■ **The records**
-------------------------
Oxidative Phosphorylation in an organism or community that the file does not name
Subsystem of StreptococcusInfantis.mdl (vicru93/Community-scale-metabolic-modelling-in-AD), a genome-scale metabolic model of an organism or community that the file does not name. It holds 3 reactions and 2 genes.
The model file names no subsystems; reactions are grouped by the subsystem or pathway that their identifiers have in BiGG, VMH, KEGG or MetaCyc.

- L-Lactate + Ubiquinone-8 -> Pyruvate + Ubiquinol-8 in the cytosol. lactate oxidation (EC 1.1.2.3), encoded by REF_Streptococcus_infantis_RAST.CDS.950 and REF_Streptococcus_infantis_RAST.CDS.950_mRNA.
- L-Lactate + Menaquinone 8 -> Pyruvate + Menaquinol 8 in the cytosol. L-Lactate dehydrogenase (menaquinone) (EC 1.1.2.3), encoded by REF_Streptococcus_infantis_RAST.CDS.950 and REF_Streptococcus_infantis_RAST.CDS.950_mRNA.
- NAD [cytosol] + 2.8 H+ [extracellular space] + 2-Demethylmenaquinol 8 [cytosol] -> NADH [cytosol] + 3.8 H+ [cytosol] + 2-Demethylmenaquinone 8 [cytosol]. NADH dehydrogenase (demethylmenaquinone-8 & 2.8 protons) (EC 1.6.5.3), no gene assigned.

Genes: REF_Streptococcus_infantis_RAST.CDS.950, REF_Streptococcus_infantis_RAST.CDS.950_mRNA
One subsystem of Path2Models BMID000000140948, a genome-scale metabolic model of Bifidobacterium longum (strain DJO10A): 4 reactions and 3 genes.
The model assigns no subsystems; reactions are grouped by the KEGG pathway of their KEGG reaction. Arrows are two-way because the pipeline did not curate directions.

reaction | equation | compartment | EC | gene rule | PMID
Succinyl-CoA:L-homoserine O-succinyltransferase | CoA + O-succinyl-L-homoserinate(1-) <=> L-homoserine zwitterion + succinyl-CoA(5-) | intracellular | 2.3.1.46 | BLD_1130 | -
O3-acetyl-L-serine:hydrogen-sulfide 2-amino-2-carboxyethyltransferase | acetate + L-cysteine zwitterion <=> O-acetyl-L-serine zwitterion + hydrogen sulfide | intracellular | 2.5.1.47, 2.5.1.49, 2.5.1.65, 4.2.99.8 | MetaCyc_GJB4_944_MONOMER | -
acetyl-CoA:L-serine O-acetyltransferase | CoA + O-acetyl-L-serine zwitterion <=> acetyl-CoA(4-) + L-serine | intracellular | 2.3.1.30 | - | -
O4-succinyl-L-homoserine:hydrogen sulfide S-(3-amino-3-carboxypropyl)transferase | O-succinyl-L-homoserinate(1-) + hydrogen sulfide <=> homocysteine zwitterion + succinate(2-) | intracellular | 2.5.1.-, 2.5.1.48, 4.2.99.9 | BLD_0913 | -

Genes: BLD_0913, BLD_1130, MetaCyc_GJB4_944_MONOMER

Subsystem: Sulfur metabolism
-------------------------
■ **Task instructions**
In the data above, find each line where the string "homoserine" appears, then copy it.

■ **Exercise answer**
Succinyl-CoA:L-homoserine O-succinyltransferase | CoA + O-succinyl-L-homoserinate(1-) <=> L-homoserine zwitterion + succinyl-CoA(5-) | intracellular | 2.3.1.46 | BLD_1130 | -
O4-succinyl-L-homoserine:hydrogen sulfide S-(3-amino-3-carboxypropyl)transferase | O-succinyl-L-homoserinate(1-) + hydrogen sulfide <=> homocysteine zwitterion + succinate(2-) | intracellular | 2.5.1.-, 2.5.1.48, 4.2.99.9 | BLD_0913 | -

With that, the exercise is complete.